Flowers over the Inferno, page 9
“Do we not provide them with generous meals and perfectly hygienic conditions?”
Magdalena concealed her bitterness.
“Yes, Mrs. Braun.”
“Then, for the love of God, what are we even talking about?”
It sounded like she had given this speech before. Magdalena could see, now, that she must have grown used to manipulating people’s minds.
“There is one thing missing, Nurse Braun. Love,” she said.
For the first time since Magdalena had met her, Agnes looked genuinely surprised.
“Seclusion can have unexpected effects on those who aren’t used to it,” she replied. “I worry about the strain on your nerves. Go to your room and rest. We won’t need you today.”
Magdalena’s gaze sought out the cook and one of the orderlies, but there wasn’t the faintest trace of sympathy in their eyes. Marie was watching from behind the kitchen door, her apron soaked with dishwater.
“Magdalena,” said Agnes again, with chilling composure. “Go.”
The walls of the School seemed to close in on her, the cold was suddenly more biting, and Magdalena felt her determination slipping away like the water from Marie’s wet hands. She retreated. Not out of fear, but from the knowledge that she was alone and unarmed, facing a fortress that could outlast any siege.
She thought not for the first time that the School was a living organism that was now rejecting her as a potentially dangerous foreign body.
She walked out, away from all those hostile gazes. Back in her room, she pulled down her suitcase from the top of the wardrobe and filled it haphazardly with her few possessions. She was certainly going to miss the substantial salary paid by the School. It had felt like a blessing. But now she knew what the money was really for: to buy her silence.
She stopped as she was about to put on her coat.
She suddenly realized that saying nothing at all only ever helps the executioner, never the victim. What would her escape be if not the latest contribution to the conspiracy of silence that reigned within those walls?

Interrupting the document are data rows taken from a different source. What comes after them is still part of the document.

CISD3, CISH, CIT, CITED1, CITED2, CITED4, CIZ1, CKAP2, CKAP2L, CKAP4, CKAP5, CKB, CKLF, CKLF-CMTM1, CKMT2, CKS1B, CKS2, CLASP1, CLASP2, CLASRP, CLBA1, CLCA1, CLCC1, CLCF1, CLCN1,
CLCN2, CLCN3, CLCN5, CLCN6, CLCN7, CLCNKB, CLDN1, CLDN10, CLDN11, CLDN12, CLDN15, CLDN16, CLDN22, CLDN23, CLDN24, CLDN3, CLDN6, CLDN7, CLDND1, CLDND2, CLEC10A, CLEC12A, CLEC16A, CLEC18B, CLEC1B,
CLEC2B, CLEC2D, CLEC4E, CLECL1, CLGN, CLHC1, CLIC1, CLIC3, CLIC4, CLIC5, CLINT1, CLIP1, CLIP2, CLIP4, CLK1, CLK2, CLK3, CLK4, CLMB, CLMP, CLN3, CLN5, CLN6, CLN8, CLNK,
CLNS1A, CLOCK, CLP1, CLPB, CLPP, CLPSL1, CLPTM1, CLPTM1L, CLPX, CLSPN, CLSTN1, CLSTN2, CLSTN3, CLTA, CLTB, CLTC, CLTCL1, CLU, CLUH, CLUL1, CLVS1, CLXN, CLYBL, CMAS, CMBL,
CMC1, CMC2, CMC4, CMIP, CMKLR1, CMPK1, CMPK2, CMSS1, CMTM2, CMTM3, CMTM4, CMTM6, CMTM7, CMTM8, CMTR1, CMTR2, CNBD2, CNBP, CNDP1, CNDP2, CNEP1R1, CNGA1, CNGA3, CNGA4, CNIH1,
CNIH2, CNIH3, CNIH4, CNKSR1, CNKSR2, CNKSR3, CNMD, CNN2, CNN3, CNNM2, CNNM3, CNNM4, CNOT1, CNOT10, CNOT11, CNOT12, CNOT2, CNOT3, CNOT4, CNOT6, CNOT6L, CNOT7, CNOT8, CNOT9, CNP,
CNPPD1, CNPY2, CNPY3, CNPY4, CNR1, CNR2, CNST, CNTD1, CNTFR, CNTN1, CNTN2, CNTN4, CNTN5, CNTNAP1, CNTNAP5, CNTRL, CNTROB, COA1, COA3, COA4, COA5, COA6, COA7, COA8, COASY,
COBLL1, COCH, COG1, COG2, COG3, COG4, COG5, COG6, COG7, COG8, COIL, COL11A1, COL12A1, COL13A1, COL15A1, COL16A1, COL17A1, COL19A1, COL1A1, COL1A2, COL21A1, COL25A1, COL26A1, COL27A1, COL2A1,
COL3A1, COL4A1, COL4A2, COL4A3, COL4A4, COL4A5, COL5A1, COL5A3, COL6A1, COL6A6, COL9A1, COL9A2, COL9A3, COLEC12, COLGALT1, COLGALT2, COMMD1, COMMD10, COMMD2, COMMD3, COMMD3-BMI1, COMMD4, COMMD5, COMMD6, COMMD7,
COMMD8, COMMD9, COMT, COMTD1, COP1, COPA, COPB1, COPB2, COPE, COPG1, COPG2, COPS2, COPS3, COPS4, COPS5, COPS6, COPS7A, COPS7B, COPS8, COPS9, COPZ1, COPZ2, COQ10A, COQ10B, COQ2,
COQ3, COQ4, COQ5, COQ6, COQ7, COQ8A, COQ8B, COQ9, CORIN, CORO1A, CORO1B, CORO1C, CORO2A, CORO2B, CORO6, CORO7, CORO7-PAM16, COTL1, COX10, COX11, COX14, COX15, COX16, COX17, COX18,
COX19, COX20, COX4I1, COX5A, COX5B, COX6A1, COX6B1, COX6B2, COX6C, COX7A2, COX7A2L, COX7B, COX7C, COX8A, COXFA4, COXFA4L2, COXFA4L3, CPA4, CPAP, CPD, CPE, CPEB1, CPEB2, CPEB3, CPEB4,
CPED1, CPLANE1, CPLANE2, CPLX1, CPLX2, CPM, CPNE1, CPNE2, CPNE3, CPNE4, CPNE5, CPNE6, CPNE7, CPNE8, CPOX, CPPED1, CPQ, CPS1, CPSF1, CPSF2, CPSF3, CPSF4, CPSF6, CPSF7, CPT1A,
CPT1C, CPT2, CPTP, CPVL, CPXM1, CPXM2, CPZ, CR2, CRABP2, CRACD, CRACDL, CRACR2A, CRACR2B, CRADD, CRAMP1, CRAT, CRB1, CRB2, CRBN, CRCP, CREB1, CREB3, CREB3L1, CREB3L2, CREB3L4,
CREB5, CREBBP, CREBL2, CREBRF, CREBZF, CREG1, CREG2, CRELD1, CRELD2, CREM, CRHR1, CRHR2, CRIM1, CRIP1, CRIP2, CRIP3, CRIPAK, CRIPT, CRISPLD1, CRK, CRKL, CRLF1, CRLF2, CRLF3, CRLS1,
CRNKL1, CROCC, CROT, CRPPA, CRTAM, CRTAP, CRTC1, CRTC2, CRTC3, CRX, CRY1, CRY2, CRYAB, CRYBA2, CRYBG1, CRYBG2, CRYBG3, CRYGN, CRYGS, CRYL1, CRYM, CRYZ, CRYZL1, CS, CSAD,
CSDE1, CSE1L, CSF1, CSF1R, CSF2, CSF3R, CSGALNACT1, CSGALNACT2, CSHL1, CSK, CSKMT, CSMD1, CSMD3, CSNK1A1, CSNK1A1L, CSNK1D, CSNK1E, CSNK1G1, CSNK1G2, CSNK1G3, CSNK2A1, CSNK2A2, CSNK2B, CSPG5, CSPP1,
CSRNP1, CSRNP2, CSRP1, CSRP2, CST3, CST6, CST7, CST9, CSTB, CSTF1, CSTF2, CSTF2T, CSTF3, CSTL1, CSTPP1, CT62, CT83, CTBP1, CTBP2, CTBS, CTC1, CTCF, CTDNEP1, CTDP1, CTDSP1,
CTDSP2, CTDSPL, CTDSPL2, CTH, CTHRC1, CTIF, CTLA4, CTNNA1, CTNNA2, CTNNA3, CTNNAL1, CTNNB1, CTNNBIP1, CTNNBL1, CTNND1, CTNND2, CTNS, CTPS1, CTPS2, CTR9, CTRB1, CTRB2, CTRL, CTSA, CTSB,
CTSC, CTSD, CTSF, CTSH, CTSK, CTSL, CTSO, CTSS, CTSV, CTSW, CTSZ, CTTN, CTTNBP2, CTTNBP2NL, CTU1, CTU2, CUEDC1, CUEDC2, CUL1, CUL2, CUL3, CUL4A, CUL4B, CUL5, CUL7,
CUL9, CUTA, CUTC, CUX1, CUX2, CWC15, CWC22, CWC25, CWC27, CWF19L1, CWF19L2, CX3CL1, CXADR, CXCL10, CXCL11, CXCL12, CXCL16, CXCL2, CXCL6, CXCR1, CXCR3, CXCR4, CXCR5, CXCR6, CXorf38,
CXorf58, CXorf65, CXXC1, CXXC5, CYB561, CYB561A3, CYB561D1, CYB561D2, CYB5A, CYB5B, CYB5D1, CYB5D2, CYB5R1, CYB5R2, CYB5R3, CYB5R4, CYB5R5, CYBA, CYBC1, CYBRD1, CYC1, CYCS, CYFIP1, CYFIP2, CYGB,
CYLD, CYP11B2, CYP17A1, CYP19A1, CYP1A1, CYP1B1, CYP20A1, CYP26A1, CYP27B1, CYP27C1, CYP2B6, CYP2E1, CYP2R1, CYP2U1, CYP39A1, CYP46A1, CYP4F22, CYP4V2, CYP51A1, CYP7A1, CYREN, CYRIA, CYRIB, CYS1, CYSLTR1,
CYSLTR2, CYSRT1, CYSTM1, CYTH1, CYTH2, CYTH3, CYTH4, CYTIP, CYTL1, CZIB, D2HGDH, DAAM1, DAB1, DAB2, DAB2IP, DACH1, DACT1, DACT3, DAD1, DAG1, DAGLA, DAGLB, DALRD3, DAO, DAOA,
DAP, DAP3, DAPK1, DAPK2, DAPK3, DAPP1, DARS1, DARS2, DAW1, DAXX, DAZAP1, DAZAP2, DBF4, DBF4B, DBI, DBN1, DBNDD1, DBNDD2, DBNL, DBP, DBR1, DBT, DBX1, DCAF1, DCAF11,
DCAF12, DCAF12L1, DCAF13, DCAF15, DCAF16, DCAF17, DCAF4, DCAF5, DCAF6, DCAF7, DCAF8, DCAKD, DCBLD1, DCBLD2, DCC, DCDC2, DCK, DCLK1, DCLK2, DCLRE1A, DCLRE1B, DCLRE1C, DCP1A, DCP1B, DCP2,
DCPH1, DCT, DCTD, DCTN1, DCTN2, DCTN3, DCTN4, DCTN5, DCTN6, DCTPP1, DCUN1D1, DCUN1D2, DCUN1D3, DCUN1D4, DCUN1D5, DCXR, DDA1, DDAH1, DDAH2, DDB1, DDB2, DDHD1, DDHD2, DDI1, DDI2,
DDIAS, DDIT3, DDIT4, DDIT4L, DDN, DDO, DDOST, DDR1, DDRGK1, DDX1, DDX10, DDX11, DDX17, DDX18, DDX19A, DDX19B, DDX21, DDX23, DDX24, DDX25, DDX27, DDX28, DDX31, DDX39A, DDX39B,
DDX3X, DDX3Y, DDX4, DDX41, DDX42, DDX46, DDX47, DDX49, DDX5, DDX50, DDX51, DDX52, DDX54, DDX55, DDX56, DDX59, DDX6, DDX60, DDX60L, DEAF1, DECR1, DECR2, DEDD, DEDD2, DEF6,
DEF8, DEFB129, DEFB135, DEGS1, DEGS2, DEK, DELE1, DEMA1, DENND10, DENND11, DENND1A, DENND1B, DENND1C, DENND2A, DENND2B, DENND2C, DENND2D, DENND3, DENND4A, DENND4B, DENND4C, DENND5A, DENND5B, DENND6A, DENND6B,
DENR, DEPDC1, DEPDC1B, DEPDC4, DEPDC5, DEPDC7, DEPTOR, DERA, DERL1, DERL2, DERL3, DERPC, DESI1, DESI2, DET1, DEUP1, DEXI, DFFA, DFFB, DGAT1, DGAT2, DGCR2, DGCR6L, DGCR8, DGKA,
DGKD, DGKE, DGKG, DGKH, DGKI, DGKQ, DGKZ, DGLUCY, DGUOK, DHCR24, DHCR7, DHDDS, DHDH, DHFR, DHFR2, DHODH, DHPS, DHRS1, DHRS12, DHRS13, DHRS2, DHRS3, DHRS4, DHRS4L2, DHRS7,
DHRS7B, DHRSX, DHTKD1, DHX15, DHX16, DHX29, DHX30, DHX32, DHX33, DHX34, DHX35, DHX36, DHX37, DHX38, DHX40, DHX57, DHX58, DHX8, DHX9, DIABLO, DIAPH1, DIAPH2, DIAPH3, DICER1, DIDO1,
DIMT1, DIO1, DIP2A, DIP2B, DIP2C, DIPK1A, DIPK1B, DIPK2A, DIRAS1, DIRAS2, DIS3, DIS3L, DIS3L2, DISC1, DISP2, DISP3, DIXDC1, DKC1, DKK1, DKK2, DKKL1, DLAT, DLC1, DLD, DLEC1,
DLEU1, DLG1, DLG2, DLG3, DLG4, DLG5, DLGAP1, DLGAP2, DLGAP4, DLGAP5, DLK1, DLK2, DLL1, DLL4, DLST, DLX1, DLX2, DLX3, DLX4, DLX5, DLX6, DMAC2, DMAC2L, DMAP1, DMC1,
DMD, DMGDH, DMKN, DMPK, DMRT1, DMRT2, DMRT3, DMTF1, DMTN, DMWD, DMXL1, DMXL2, DNA2, DNAAF1, DNAAF10, DNAAF11, DNAAF19, DNAAF3, DNAAF5, DNAAF6, DNAAF8, DNAAF9, DNAH1, DNAH10, DNAH11,
DNAH12, DNAH14, DNAH17, DNAH2, DNAH3, DNAH6, DNAH7, DNAH8, DNAI1, DNAI2, DNAI3, DNAI4, DNAI7, DNAJA1, DNAJA2, DNAJA3, DNAJA4, DNAJB1, DNAJB11, DNAJB12, DNAJB13, DNAJB14, DNAJB2, DNAJB4, DNAJB5,
DNAJB6, DNAJB8, DNAJB9, DNAJC1, DNAJC10, DNAJC11, DNAJC12, DNAJC13, DNAJC14, DNAJC15, DNAJC16, DNAJC17, DNAJC18, DNAJC19, DNAJC2, DNAJC21, DNAJC22, DNAJC24, DNAJC25, DNAJC25-GNG10, DNAJC27, DNAJC28, DNAJC3, DNAJC30, DNAJC4,
DNAJC5, DNAJC5B, DNAJC6, DNAJC7, DNAJC8, DNAJC9, DNAL1, DNAL4, DNALI1, DNASE1, DNASE2, DNASE2B, DND1, DNHD1, DNLZ, DNM1, DNM1L, DNM2, DNM3, DNMBP, DNMT1, DNMT3A, DNMT3B, DNPEP, DNPH1,
DNTTIP1, DNTTIP2, DOC2A, DOC2B, DOCK1, DOCK10, DOCK11, DOCK2, DOCK3, DOCK4, DOCK5, DOCK6, DOCK7, DOCK8, DOCK9, DOHH, DOK1, DOK2, DOK3, DOK4, DOK6, DOK7, DOLK, DOLPP1, DONSON,
DOP1A, DOP1B, DORIP1, DOT1L, DPAGT1, DPCD, DPEP1, DPEP2, DPF1, DPF2, DPF3, DPH1, DPH2, DPH3, DPH5, DPH6, DPH7, DPM1, DPM2, DPM3, DPP3, DPP4, DPP6, DPP7, DPP8,
DPP9, DPY19L1, DPY19L2, DPY19L3, DPY19L4, DPY30, DPYD, DPYSL2, DPYSL3, DQX1, DR1, DRAM1, DRAM2, DRAP1, DRAXIN, DRC10, DRC11, DRC12, DRC2, DRC3, DRC4, DRC5, DRC7, DRC8, DRC9,
DRD1, DRD3, DRG1, DRG2, DRGX, DROSHA, DSC1, DSC3, DSCAML1, DSCC1, DSE, DSEL, DSN1, DSP, DSPP, DST, DSTN, DSTYK, DTD1, DTD2, DTL, DTNA, DTNB, DTNBP1, DTWD1,
DTWD2, DTX1, DTX3, DTX3L, DTX4, DTYMK, DUOX1, DUOX2, DUS1L, DUS2, DUS3L, DUS4L, DUSP1, DUSP10, DUSP11, DUSP12, DUSP13B, DUSP14, DUSP15, DUSP16, DUSP18, DUSP19, DUSP2, DUSP22, DUSP23,
DUSP28, DUSP3, DUSP4, DUSP5, DUSP6, DUSP7, DUSP8, DUSP9, DUT, DUXA, DVL1, DVL2, DVL3, DXO, DYDC1, DYDC2, DYM, DYNC1H1, DYNC1I1, DYNC1I2, DYNC1LI1, DYNC1LI2, DYNC2H1, DYNC2I1, DYNC2I2,
DYNC2LI1, DYNLL1, DYNLL2, DYNLRB1, DYNLRB2, DYNLT1, DYNLT2, DYNLT2B, DYNLT3, DYNLT4, DYNLT5, DYRK1A, DYRK1B, DYRK2, DYRK3, DYRK4, DYSF, DYTN, DZANK1, DZIP1, DZIP1L, DZIP3, E2F1, E2F2, E2F3,
E2F4, E2F5, E2F6, E2F7, E2F8, E4F1, EAF1, EAF2, EAPP, EARS2, EBAG9, EBF1, EBF2, EBF3, EBF4, EBLN2, EBNA1BP2, EBP, EBPL, ECD, ECE1, ECE2, ECH1, ECHDC1, ECHDC2,
ECHDC3, ECI1, ECI2, ECM1, ECM2, ECPAS, ECRG4, ECSIT, ECT2, EDA, EDAR, EDARADD, EDC3, EDC4, EDEM1, EDEM2, EDEM3, EDF1, EDN1, EDNRB, EDRF1, EEA1, EED, EEF1A1, EEF1AKMT1,
EEF1AKMT2, EEF1AKMT3, EEF1AKMT4, EEF1AKMT4-ECE2, EEF1B2, EEF1D, EEF1E1, EEF1E1-BLOC1S5, EEF1G, EEF2, EEF2K, EEF2KMT, EEFSEC, EEIG1, EEIG2, EEPD1, EFCAB10, EFCAB11, EFCAB12, EFCAB13, EFCAB14, EFCAB5, EFCAB6, EFCAB7, EFCAB8

Transcription factor: STAT5B (signal transducer and activator of transcription 5B)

She let go of her coat and sat on the bed. The springs creaked under her weight.
She was not going to run away. She was not going to abandon them. She was only going to leave if she could take them with her. All she needed was time. Time and proof.
-18-
The millennial forest of Travenì echoed with the steady dripping of water and the muffled rustle of snow slipping from overburdened tree branches. All else was silence. The freezing cold seemed to have placed life on hold and stilled its songs for a few months.
Teresa carefully picked her way along the path marked out by the forensics team to make sure she didn’t accidentally compromise any evidence. Walking behind her, Marini did the same. He had tried to help her once or twice when she’d seemed about to slip on some treacherous patch of ice, but Teresa had batted his hand away.
“Maybe it’s not the same guy. It could just be some pervert, not the killer,” she heard him say.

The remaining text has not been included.